Monday with Marley

March 30, 2009  


Driving home, Wednesday, Lynn gets a call from a friend.
 
"Lynn! There's a tornado advisory out here! Hail the size of golf balls! Coming directly at us over the lake! Are you home?"
 
"On our way, yes, " calmed Lynn, "We just picked up a bunch of new plants from the Natural Gardener in Austin."
 
Two avocado trees, two butterfly bushes, two aloe vera plants, a few more tomato starts (there is no such thing as too many tomatoes and still room in the garden),  zucchini, rosemary, mint, cantaloupe, watermelon.
 
Ten minutes later we drove straight down to the garden and unloaded everything. Lynn, wisely, suggested we sequester everything away. I said, "Into the shed".
 
It helped. A little bit.
 
We moved the cars deep under the carport as 3:30 daylight lessened, as the heat turned its knob to High. The sky couldn't breath. Thickly quiet, everything. 
 
Even the dogs. We let all five in to cower behind the couches, safe they thought, not quite.
 
Pop. 
 
Thonk. 
 
Plat. 
 
Plat-thonk. Plat-pop. 
 
Pot. Loud "T". Thonk. 
 
Whack. Smack. Plat-THONK, PLAT-POP. THONK. THONK. Crash! Blast! Rip! Smash! BREAK! Screaming now, whirlwind, freezing torment, LOUD! IMPOSSIBLE!
 
Louder and faster and darker and harder, tornado, mindless, fury, unleashed.
 
Hell, hurried.
 
And spent itself.
 
Smack whack. Plant thonk, pop plant, thonk ... thonk ... thonk, plattery plat, thonk, plat.
 
Over.
 
And quiet again, a careful quiet. Unreal feeling. Tense, present. Looking out over the yard to the garden.
 
The garden!
 
A Spring sprung winter covers everything, not white but ice, snowflakes are golf balls, misshapen, hard, laughing.
 
Steam rising. 
 
The sun, already out, begins the melting. Not all the hail will be gone, hiding in shadow corners, until tomorrow.
 
The nightmare was a short one. It is over. It is done. We pray.
 
I would shout now but my wind is as spent as the storm in the middle of March.
 
We put on our blue ponchos, solemn funeral dressing, grind open the sliding glass door, window to the instant-in-slow-motion movie, to madness, muck.
 
Stuck. The insanity crunches under our feet, walking. Sleep walking.
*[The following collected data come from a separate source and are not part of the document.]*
A KEGG organism pathway
Organism: Corynebacterium sp. SCR221107 (Prokaryotes > Bacteria > Actinomycetota > Corynebacterium)

[Reaction sequence 1]
(1) D-Fructose 6-phosphate => D-Glucosamine 6-phosphate. L-Glutamine + D-Fructose 6-phosphate <=> L-Glutamate + D-Glucosamine 6-phosphate (R00768, EC 2.6.1.16). Catalysed by glutamine---fructose-6-phosphate transaminase (isomerizing): glmS (PAB09_09445).
(2) D-Glucosamine 6-phosphate <=> alpha-D-Glucosamine 1-phosphate. alpha-D-Glucosamine 1-phosphate <=> D-Glucosamine 6-phosphate (R02060, EC 5.4.2.10). Catalysed by phosphoglucosamine mutase: glmM (PAB09_02600).
(3) alpha-D-Glucosamine 1-phosphate => N-Acetyl-alpha-D-glucosamine 1-phosphate. Acetyl-CoA + alpha-D-Glucosamine 1-phosphate <=> CoA + N-Acetyl-alpha-D-glucosamine 1-phosphate (R05332, EC 2.3.1.157). Catalysed by bifunctional UDP-N-acetylglucosamine pyrophosphorylase / glucosamine-1-phosphate N-acetyltransferase: glmU (PAB09_04795).
(4) N-Acetyl-alpha-D-glucosamine 1-phosphate => UDP-N-acetyl-alpha-D-glucosamine. UTP + N-Acetyl-alpha-D-glucosamine 1-phosphate <=> Diphosphate + UDP-N-acetyl-alpha-D-glucosamine (R00416, EC 2.7.7.23). Catalysed by bifunctional UDP-N-acetylglucosamine pyrophosphorylase / glucosamine-1-phosphate N-acetyltransferase: glmU.
(5) UDP-N-acetyl-alpha-D-glucosamine => UDP-N-acetyl-3-(1-carboxyvinyl)-D-glucosamine. Phosphoenolpyruvate + UDP-N-acetyl-alpha-D-glucosamine <=> UDP-N-acetyl-3-(1-carboxyvinyl)-D-glucosamine + Orthophosphate (R00660, EC 2.5.1.7). Catalysed by UDP-N-acetylglucosamine 1-carboxyvinyltransferase: murA (PAB09_10525).
(6) UDP-N-acetyl-3-(1-carboxyvinyl)-D-glucosamine => UDP-N-acetylmuramate. UDP-N-acetylmuramate + NAD+ <=> UDP-N-acetyl-3-(1-carboxyvinyl)-D-glucosamine + NADH + H+ (R03191, EC 1.3.1.98). Catalysed by UDP-N-acetylmuramate dehydrogenase: PAB09_01720. Alternatively: UDP-N-acetylmuramate + NADP+ <=> UDP-N-acetyl-3-(1-carboxyvinyl)-D-glucosamine + NADPH + H+ (R03192, EC 1.3.1.98). Catalysed by UDP-N-acetylmuramate dehydrogenase: PAB09_01720.

[Reaction sequence 2]
(1) alpha-D-Glucose => alpha-D-Glucose 6-phosphate. ATP + alpha-D-Glucose <=> ADP + alpha-D-Glucose 6-phosphate (R01786, EC 2.7.1.2). Catalysed by glucokinase: PAB09_03295, PAB09_08970. Alternatively: Polyphosphate + alpha-D-Glucose <=> Polyphosphate + alpha-D-Glucose 6-phosphate (R02189, EC 2.7.1.63). Catalysed by polyphosphate glucokinase: PAB09_07880.
(2) alpha-D-Glucose 6-phosphate <=> D-Glucose 1-phosphate. D-Glucose 1-phosphate <=> alpha-D-Glucose 6-phosphate (R00959, EC 5.4.2.2). Catalysed by phosphoglucomutase: pgm (PAB09_10480).
(3) D-Glucose 1-phosphate <=> UDP-glucose. UTP + D-Glucose 1-phosphate <=> Diphosphate + UDP-glucose (R00289, EC 2.7.7.9). Catalysed by UTP--glucose-1-phosphate uridylyltransferase: PAB09_04490.

[Reaction sequence 3]
(1) D-Fructose 6-phosphate <=> D-Mannose 6-phosphate. D-Mannose 6-phosphate <=> D-Fructose 6-phosphate (R00772, EC 5.3.1.8). Catalysed by mannose-6-phosphate isomerase: manA (PAB09_03135).
(2) D-Mannose 6-phosphate <=> D-Mannose 1-phosphate (R01818, EC 5.4.2.8). Catalysed by phosphomannomutase: PAB09_02965, PAB09_03125.
(3) D-Mannose 1-phosphate <=> GDP-mannose. GTP + D-Mannose 1-phosphate <=> Diphosphate + GDP-mannose (R00885, EC 2.7.7.13). Catalysed by mannose-1-phosphate guanylyltransferase: PAB09_03105.

[Reaction sequence 4]
(1) alpha-D-Galactose => alpha-D-Galactose 1-phosphate. ATP + alpha-D-Galactose <=> ADP + alpha-D-Galactose 1-phosphate (R01092, EC 2.7.1.6). Catalysed by galactokinase: galK (PAB09_05545), PAB09_09210.
(2) alpha-D-Galactose 1-phosphate <=> UDP-alpha-D-galactose. UDP-glucose + alpha-D-Galactose 1-phosphate <=> D-Glucose 1-phosphate + UDP-alpha-D-galactose (R00955, EC 2.7.7.12). Catalysed by UDPglucose--hexose-1-phosphate uridylyltransferase: galT (PAB09_05540).

[Reaction sequence 5]
(1) UDP-glucose <=> UDP-alpha-D-galactose (R00291, EC 5.1.3.2). Catalysed by UDP-glucose 4-epimerase: galE (PAB09_07930), PAB09_09580.
(2) UDP-alpha-D-galactose <=> UDP-alpha-D-galactofuranose (R00505, EC 5.4.99.9). Catalysed by UDP-galactopyranose mutase: glf (PAB09_12200).

[Further reactions]
- UDP-glucose => UDP-glucuronate. UDP-glucose + H2O + 2 NAD+ <=> UDP-glucuronate + 2 NADH + 2 H+ (R00286, EC 1.1.1.22). Catalysed by UDPglucose 6-dehydrogenase: PAB09_11915.
- D-Glucosamine 6-phosphate => D-Fructose 6-phosphate. D-Glucosamine 6-phosphate + H2O <=> D-Fructose 6-phosphate + Ammonia (R00765, EC 3.5.99.6). Catalysed by glucosamine-6-phosphate deaminase: PAB09_03280.
- N-Acetyl-D-mannosamine 6-phosphate <=> N-Acetyl-D-glucosamine 6-phosphate. N-Acetyl-D-glucosamine 6-phosphate <=> N-Acetyl-D-mannosamine 6-phosphate (R02087, EC 5.1.3.9). Catalysed by N-acylglucosamine-6-phosphate 2-epimerase: PAB09_03300.
- N-Acetyl-D-glucosamine 6-phosphate => D-Glucosamine 6-phosphate. N-Acetyl-D-glucosamine 6-phosphate + H2O <=> D-Glucosamine 6-phosphate + Acetate (R02059, EC 3.5.1.25). Catalysed by N-acetylglucosamine-6-phosphate deacetylase: PAB09_03285.
- Chitobiose => N-Acetyl-D-glucosamine. Chitobiose + H2O <=> 2 N-Acetyl-D-glucosamine (R00022, EC 3.2.1.52). Catalysed by beta-N-acetylhexosaminidase: PAB09_11975.
- D-Glucose 1-phosphate <=> ADP-glucose. ATP + D-Glucose 1-phosphate <=> Diphosphate + ADP-glucose (R00948, EC 2.7.7.27). Catalysed by glucose-1-phosphate adenylyltransferase: glgC (PAB09_05330).
- D-Glucose 1-phosphate => dTDP-glucose. dTTP + D-Glucose 1-phosphate <=> Diphosphate + dTDP-glucose (R02328, EC 2.7.7.24). Catalysed by glucose-1-phosphate thymidylyltransferase: rfbA (PAB09_01620).
- UDP-L-arabinose <=> UDP-L-arabinofuranose (R09009, EC 5.4.99.9). Catalysed by UDP-galactopyranose mutase: glf.
- D-Mannose => D-Mannose 6-phosphate. Protein N(pi)-phospho-L-histidine + D-Mannose <=> Protein histidine + D-Mannose 6-phosphate (R02630, EC 2.7.1.191). Catalysed by mannose PTS system EIIAB component: PAB09_00985; mannose PTS system EIIC component: PAB09_00980; mannose PTS system EIID component: manZ (PAB09_00975).
- D-Fructose => D-Fructose 6-phosphate. ATP + D-Fructose <=> ADP + D-Fructose 6-phosphate (R00760, EC 2.7.1.4). Catalysed by fructokinase: PAB09_11035.

This pathway is Amino sugar and nucleotide sugar metabolism - Corynebacterium sp. SCR221107.
KEGG pathway cors00520
Class: Metabolism > Glycan biosynthesis and metabolism

[Modules complete in this genome]
- UDP-Glc biosynthesis, Glc => UDP-Glc (M00549)
- UDP-Gal biosynthesis, Gal => UDP-Gal (M00554)
- UDP-GlcNAc biosynthesis, prokaryotes, Fru-6P => UDP-GlcNAc (M00909)
- UDP-MurNAc biosynthesis, Fru-6P => UDP-MurNAc (M00995)
- UDP-Galf biosynthesis, UDP-Glc => UDP-Galf (M01004)
- GDP-Man biosynthesis, Fru-6P => GDP-Man (M01000)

Still a dream.
 
Hail slithers under our feet. It is everywhere. Thick blanket, rumpled and folded high against anything daring to defy. 
 
Check the house. Windows broken. No, there are no windows. Screens and sashes and the semblance of protection, gone. Ninety seconds! Wind driven, solid ice anger.
 
The green tractor's thick plastic hood, swiss cheese.  Molding, cracked. Emergency lights blinking, the seat pummeled into thick yellow pieces of sponge cake, wet.
 
Fourteen trees planted only last weekend, an orchard, our orchard, aborted. Pregnant plumb, pregnant peach, pregnant apricot, pear. Gone. No blossoms. No lemons or grapefruit or oranges this year. Some limbs, severed, bark stripped, bleeding.
 
Five hundred growing things, squash, lettuce, broccoli, cauliflower, chard, jalapeño, pimento, red and yellow and green sweet bells, peppers by every name and strawberries and thyme and rosemary and sage. Nothing but maybe a few stems and one half of a leaf or two, broken.
 
Hiroshima.
 
I don't like looking at pictures of Hiroshima.
 
Ninety seconds undoes ninety hours, times three. It's mathematical, statistical, impossible reality. All the work, the sweat, the investment, the promise! 
 
"But faith is like a mustard seed", a Sunday School parable marbled, my mouth now to filled with non-Sunday School thinking.
 
Lynn went out and cursed God that night. I stayed in and wondered if I had the voice to curse God.
 
Neither mattered the next day.
 
A neighbor wandered over, old Texas wisdom. 
 
"Back in nineteen hundred ninety nine, had one hell of a goddamn hail storm. Worse than this 'un. Ripped things up like this one. Didn't have a garden back then so it didn't matter as much. My garden's pretty ripped up too. You' can count on them storms 'bout every ten years or so, so I guess we were due one. You all have a nice, pretty garden here. Don't worry 'bout things. All that'll come back, good as new, cept' them lemons and plumbs and them peaches and 'cots. Gonna have to wait a 'nother year maybe for that. Most this'll come back though, with a vengeance I'm telling ya', taller, stronger. Yep, mighty pretty garden you have here."
 
Mustard seeds and mountains.
 
Blisters and blessings.
 
Having faith the five hundred seeds planted this Saturday and Sunday by two kneeling gardeners, wife and husband, would soon push up through the dirt into the song of the Mocking Bird.